■ Instructions to follow ■
From the records below, print exactly the lines starting at the one containing "- [Tobacco Smoke" and ending at the one containing "NCF1 mRNA] (PMID 29665408)", ends included, and nothing else.

■ Data for this task ■
▬▬▬

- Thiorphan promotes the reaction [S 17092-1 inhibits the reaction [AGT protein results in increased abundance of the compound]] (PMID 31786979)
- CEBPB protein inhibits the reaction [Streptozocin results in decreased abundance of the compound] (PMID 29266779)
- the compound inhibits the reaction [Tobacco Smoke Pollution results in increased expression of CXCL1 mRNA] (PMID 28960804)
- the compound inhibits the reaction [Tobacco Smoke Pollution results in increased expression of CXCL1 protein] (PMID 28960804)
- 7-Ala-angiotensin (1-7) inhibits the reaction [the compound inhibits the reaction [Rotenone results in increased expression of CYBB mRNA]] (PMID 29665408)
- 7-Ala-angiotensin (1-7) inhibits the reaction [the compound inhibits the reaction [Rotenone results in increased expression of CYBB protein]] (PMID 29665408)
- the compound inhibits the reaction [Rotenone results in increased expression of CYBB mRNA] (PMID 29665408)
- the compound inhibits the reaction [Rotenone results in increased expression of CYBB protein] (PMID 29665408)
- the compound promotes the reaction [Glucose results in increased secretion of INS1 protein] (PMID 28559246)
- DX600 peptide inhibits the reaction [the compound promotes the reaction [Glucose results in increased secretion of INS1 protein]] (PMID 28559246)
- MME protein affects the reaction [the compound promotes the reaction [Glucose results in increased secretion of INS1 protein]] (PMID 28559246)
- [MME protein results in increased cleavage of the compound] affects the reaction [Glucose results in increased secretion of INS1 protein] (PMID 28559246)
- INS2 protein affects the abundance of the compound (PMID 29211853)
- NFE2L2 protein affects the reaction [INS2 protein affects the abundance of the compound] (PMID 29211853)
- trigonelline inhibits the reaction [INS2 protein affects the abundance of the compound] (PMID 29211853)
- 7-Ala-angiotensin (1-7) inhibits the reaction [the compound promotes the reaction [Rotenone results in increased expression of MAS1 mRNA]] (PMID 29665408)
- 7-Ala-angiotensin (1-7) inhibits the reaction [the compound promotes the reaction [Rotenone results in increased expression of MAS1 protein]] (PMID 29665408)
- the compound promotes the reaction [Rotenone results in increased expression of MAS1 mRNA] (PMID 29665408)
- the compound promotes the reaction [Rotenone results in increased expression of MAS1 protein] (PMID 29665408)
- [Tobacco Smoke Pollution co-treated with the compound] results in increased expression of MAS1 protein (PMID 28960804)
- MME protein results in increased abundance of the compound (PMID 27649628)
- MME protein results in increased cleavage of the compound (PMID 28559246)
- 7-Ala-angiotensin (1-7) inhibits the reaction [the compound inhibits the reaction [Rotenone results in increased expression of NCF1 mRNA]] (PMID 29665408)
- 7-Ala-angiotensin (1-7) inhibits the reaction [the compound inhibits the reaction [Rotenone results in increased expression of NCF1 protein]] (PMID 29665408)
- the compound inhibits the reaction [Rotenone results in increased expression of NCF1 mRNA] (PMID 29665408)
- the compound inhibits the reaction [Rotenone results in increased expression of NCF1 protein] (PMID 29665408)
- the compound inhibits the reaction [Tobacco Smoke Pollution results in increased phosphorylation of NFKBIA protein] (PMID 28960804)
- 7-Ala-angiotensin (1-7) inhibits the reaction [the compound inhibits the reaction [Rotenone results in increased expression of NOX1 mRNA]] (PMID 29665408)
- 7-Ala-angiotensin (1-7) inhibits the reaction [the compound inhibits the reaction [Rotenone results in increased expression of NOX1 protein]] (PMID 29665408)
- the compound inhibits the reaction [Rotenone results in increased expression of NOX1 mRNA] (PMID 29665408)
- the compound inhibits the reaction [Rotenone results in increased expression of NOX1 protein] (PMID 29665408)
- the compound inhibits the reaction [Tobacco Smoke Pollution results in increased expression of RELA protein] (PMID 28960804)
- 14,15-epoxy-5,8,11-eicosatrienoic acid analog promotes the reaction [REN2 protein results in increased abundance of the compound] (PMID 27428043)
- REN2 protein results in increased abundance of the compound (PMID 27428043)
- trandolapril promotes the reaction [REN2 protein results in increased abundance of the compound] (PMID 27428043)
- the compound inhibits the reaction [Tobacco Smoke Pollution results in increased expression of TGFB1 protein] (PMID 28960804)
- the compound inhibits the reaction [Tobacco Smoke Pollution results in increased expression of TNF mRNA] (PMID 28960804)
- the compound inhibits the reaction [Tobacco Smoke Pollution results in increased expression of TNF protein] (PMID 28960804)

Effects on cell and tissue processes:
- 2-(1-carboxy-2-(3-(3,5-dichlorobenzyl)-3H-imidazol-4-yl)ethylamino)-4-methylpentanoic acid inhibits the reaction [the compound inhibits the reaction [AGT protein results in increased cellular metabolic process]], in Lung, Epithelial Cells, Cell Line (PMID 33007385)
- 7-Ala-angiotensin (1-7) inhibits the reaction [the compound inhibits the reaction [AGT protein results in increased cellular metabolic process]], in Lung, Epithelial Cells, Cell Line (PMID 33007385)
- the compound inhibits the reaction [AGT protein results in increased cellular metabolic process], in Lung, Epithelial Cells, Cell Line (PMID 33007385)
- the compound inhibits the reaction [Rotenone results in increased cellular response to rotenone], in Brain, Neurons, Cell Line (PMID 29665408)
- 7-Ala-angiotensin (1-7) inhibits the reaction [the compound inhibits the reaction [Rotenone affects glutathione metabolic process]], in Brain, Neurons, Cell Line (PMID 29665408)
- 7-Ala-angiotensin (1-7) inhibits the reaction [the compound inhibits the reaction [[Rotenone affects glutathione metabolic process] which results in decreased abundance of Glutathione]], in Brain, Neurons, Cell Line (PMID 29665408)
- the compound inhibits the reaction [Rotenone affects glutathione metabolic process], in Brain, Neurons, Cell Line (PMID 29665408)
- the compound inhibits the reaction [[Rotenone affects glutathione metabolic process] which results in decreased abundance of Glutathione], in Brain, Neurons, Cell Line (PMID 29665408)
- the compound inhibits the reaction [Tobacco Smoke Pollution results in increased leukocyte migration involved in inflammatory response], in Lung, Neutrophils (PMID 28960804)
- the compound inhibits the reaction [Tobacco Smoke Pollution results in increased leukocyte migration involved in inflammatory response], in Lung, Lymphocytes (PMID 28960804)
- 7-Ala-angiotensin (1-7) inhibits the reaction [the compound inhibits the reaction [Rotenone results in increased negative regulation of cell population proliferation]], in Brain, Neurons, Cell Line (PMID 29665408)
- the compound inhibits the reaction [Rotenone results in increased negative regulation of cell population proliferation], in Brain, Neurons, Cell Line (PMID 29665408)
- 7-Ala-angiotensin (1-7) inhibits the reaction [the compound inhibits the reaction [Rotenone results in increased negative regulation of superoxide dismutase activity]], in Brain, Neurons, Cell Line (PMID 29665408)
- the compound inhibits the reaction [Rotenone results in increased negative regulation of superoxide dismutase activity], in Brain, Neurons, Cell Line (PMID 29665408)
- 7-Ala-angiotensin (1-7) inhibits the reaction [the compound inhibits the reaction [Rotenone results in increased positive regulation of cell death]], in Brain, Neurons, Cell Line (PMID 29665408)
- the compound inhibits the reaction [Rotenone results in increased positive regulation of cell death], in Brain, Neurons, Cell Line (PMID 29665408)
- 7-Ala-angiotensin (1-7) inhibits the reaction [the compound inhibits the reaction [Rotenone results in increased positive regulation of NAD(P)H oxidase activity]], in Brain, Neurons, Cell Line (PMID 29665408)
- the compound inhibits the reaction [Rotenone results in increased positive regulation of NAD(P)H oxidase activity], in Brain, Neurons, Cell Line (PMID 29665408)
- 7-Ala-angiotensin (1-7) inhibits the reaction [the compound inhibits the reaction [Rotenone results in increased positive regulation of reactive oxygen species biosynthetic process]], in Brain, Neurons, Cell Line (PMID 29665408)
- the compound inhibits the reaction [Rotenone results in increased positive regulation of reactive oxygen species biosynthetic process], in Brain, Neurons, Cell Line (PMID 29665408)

▬▬▬

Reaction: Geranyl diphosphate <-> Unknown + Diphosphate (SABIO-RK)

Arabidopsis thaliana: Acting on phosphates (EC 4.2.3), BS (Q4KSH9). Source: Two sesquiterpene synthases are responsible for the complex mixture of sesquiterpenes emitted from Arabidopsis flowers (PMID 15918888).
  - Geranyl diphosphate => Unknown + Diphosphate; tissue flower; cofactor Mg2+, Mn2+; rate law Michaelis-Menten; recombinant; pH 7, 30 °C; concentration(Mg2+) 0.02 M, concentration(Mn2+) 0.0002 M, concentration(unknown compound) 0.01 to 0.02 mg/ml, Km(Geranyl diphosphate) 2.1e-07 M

▬▬▬

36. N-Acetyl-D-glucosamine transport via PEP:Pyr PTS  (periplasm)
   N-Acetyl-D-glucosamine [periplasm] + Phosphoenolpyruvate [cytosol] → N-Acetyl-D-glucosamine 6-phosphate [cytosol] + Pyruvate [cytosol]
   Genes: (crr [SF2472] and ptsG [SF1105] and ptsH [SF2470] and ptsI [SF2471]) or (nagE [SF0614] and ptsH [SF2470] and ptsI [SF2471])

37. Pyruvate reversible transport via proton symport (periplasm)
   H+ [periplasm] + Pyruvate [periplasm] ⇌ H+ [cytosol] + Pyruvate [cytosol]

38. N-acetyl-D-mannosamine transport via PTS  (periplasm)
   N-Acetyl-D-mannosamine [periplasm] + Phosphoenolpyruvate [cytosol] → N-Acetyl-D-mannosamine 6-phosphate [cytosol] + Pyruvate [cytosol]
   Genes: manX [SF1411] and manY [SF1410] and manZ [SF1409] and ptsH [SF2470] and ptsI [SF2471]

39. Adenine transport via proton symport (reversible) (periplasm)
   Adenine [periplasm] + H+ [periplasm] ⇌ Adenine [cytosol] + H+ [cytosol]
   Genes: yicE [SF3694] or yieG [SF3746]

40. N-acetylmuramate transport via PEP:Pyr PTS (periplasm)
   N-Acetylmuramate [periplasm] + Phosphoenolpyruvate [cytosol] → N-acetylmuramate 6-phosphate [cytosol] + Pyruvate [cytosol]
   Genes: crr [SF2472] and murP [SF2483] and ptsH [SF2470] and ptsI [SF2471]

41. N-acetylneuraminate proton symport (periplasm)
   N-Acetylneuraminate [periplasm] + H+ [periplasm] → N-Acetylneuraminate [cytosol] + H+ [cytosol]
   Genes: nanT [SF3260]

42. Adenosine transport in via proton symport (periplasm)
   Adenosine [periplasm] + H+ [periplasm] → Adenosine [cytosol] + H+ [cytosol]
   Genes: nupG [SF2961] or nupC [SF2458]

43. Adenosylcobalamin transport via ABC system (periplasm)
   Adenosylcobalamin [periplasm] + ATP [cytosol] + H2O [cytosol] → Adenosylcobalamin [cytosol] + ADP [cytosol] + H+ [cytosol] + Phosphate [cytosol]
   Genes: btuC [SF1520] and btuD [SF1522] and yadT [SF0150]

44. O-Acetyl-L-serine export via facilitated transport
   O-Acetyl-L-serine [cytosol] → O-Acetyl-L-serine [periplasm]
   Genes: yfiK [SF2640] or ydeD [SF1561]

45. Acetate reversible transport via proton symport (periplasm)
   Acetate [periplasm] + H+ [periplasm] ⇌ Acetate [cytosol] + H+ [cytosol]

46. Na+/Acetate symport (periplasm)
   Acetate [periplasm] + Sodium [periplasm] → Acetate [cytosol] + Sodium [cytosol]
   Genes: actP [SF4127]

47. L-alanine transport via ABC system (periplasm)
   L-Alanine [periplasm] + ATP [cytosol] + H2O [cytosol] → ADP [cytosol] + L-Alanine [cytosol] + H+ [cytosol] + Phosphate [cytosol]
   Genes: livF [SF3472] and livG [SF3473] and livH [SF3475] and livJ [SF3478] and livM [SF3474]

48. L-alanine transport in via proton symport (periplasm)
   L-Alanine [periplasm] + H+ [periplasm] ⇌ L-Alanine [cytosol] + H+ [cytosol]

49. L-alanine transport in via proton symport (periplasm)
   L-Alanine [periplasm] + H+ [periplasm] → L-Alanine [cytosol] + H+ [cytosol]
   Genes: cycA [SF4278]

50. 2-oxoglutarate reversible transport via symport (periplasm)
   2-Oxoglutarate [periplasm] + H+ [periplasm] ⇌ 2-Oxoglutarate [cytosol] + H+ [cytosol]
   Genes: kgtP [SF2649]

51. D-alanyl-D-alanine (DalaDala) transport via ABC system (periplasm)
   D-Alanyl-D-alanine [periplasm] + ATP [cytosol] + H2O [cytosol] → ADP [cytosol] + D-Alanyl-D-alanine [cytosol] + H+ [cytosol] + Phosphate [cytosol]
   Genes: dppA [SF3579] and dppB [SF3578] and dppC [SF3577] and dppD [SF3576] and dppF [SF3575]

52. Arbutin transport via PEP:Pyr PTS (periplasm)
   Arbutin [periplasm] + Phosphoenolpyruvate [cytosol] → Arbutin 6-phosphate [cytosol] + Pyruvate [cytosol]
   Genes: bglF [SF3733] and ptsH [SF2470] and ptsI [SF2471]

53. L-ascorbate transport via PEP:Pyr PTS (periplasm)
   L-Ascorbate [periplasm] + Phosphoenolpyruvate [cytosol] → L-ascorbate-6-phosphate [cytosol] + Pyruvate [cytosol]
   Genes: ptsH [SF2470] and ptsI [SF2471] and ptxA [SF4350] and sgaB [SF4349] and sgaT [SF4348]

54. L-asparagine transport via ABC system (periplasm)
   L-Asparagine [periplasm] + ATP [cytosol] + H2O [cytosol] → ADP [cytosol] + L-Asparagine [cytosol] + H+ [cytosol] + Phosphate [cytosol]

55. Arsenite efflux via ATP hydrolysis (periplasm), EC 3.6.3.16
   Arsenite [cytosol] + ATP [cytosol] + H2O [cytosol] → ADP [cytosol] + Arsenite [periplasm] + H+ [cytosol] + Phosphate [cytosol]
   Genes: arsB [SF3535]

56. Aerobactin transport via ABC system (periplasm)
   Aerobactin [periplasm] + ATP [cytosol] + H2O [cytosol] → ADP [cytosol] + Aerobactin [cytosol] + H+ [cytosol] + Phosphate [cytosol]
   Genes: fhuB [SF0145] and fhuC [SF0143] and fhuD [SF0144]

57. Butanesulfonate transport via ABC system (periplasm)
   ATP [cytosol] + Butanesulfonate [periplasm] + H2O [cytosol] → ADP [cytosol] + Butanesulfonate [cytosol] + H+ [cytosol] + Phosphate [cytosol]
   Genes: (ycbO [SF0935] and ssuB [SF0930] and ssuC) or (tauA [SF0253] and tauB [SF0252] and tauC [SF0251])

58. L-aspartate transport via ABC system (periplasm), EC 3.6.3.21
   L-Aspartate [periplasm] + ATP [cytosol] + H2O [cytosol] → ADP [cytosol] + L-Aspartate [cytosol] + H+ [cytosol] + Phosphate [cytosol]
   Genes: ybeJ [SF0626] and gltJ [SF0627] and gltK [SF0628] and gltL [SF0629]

▬▬▬

■ The completed task ■
- [Tobacco Smoke Pollution co-treated with the compound] results in increased expression of MAS1 protein (PMID 28960804)
- MME protein results in increased abundance of the compound (PMID 27649628)
- MME protein results in increased cleavage of the compound (PMID 28559246)
- 7-Ala-angiotensin (1-7) inhibits the reaction [the compound inhibits the reaction [Rotenone results in increased expression of NCF1 mRNA]] (PMID 29665408)
- 7-Ala-angiotensin (1-7) inhibits the reaction [the compound inhibits the reaction [Rotenone results in increased expression of NCF1 protein]] (PMID 29665408)
- the compound inhibits the reaction [Rotenone results in increased expression of NCF1 mRNA] (PMID 29665408)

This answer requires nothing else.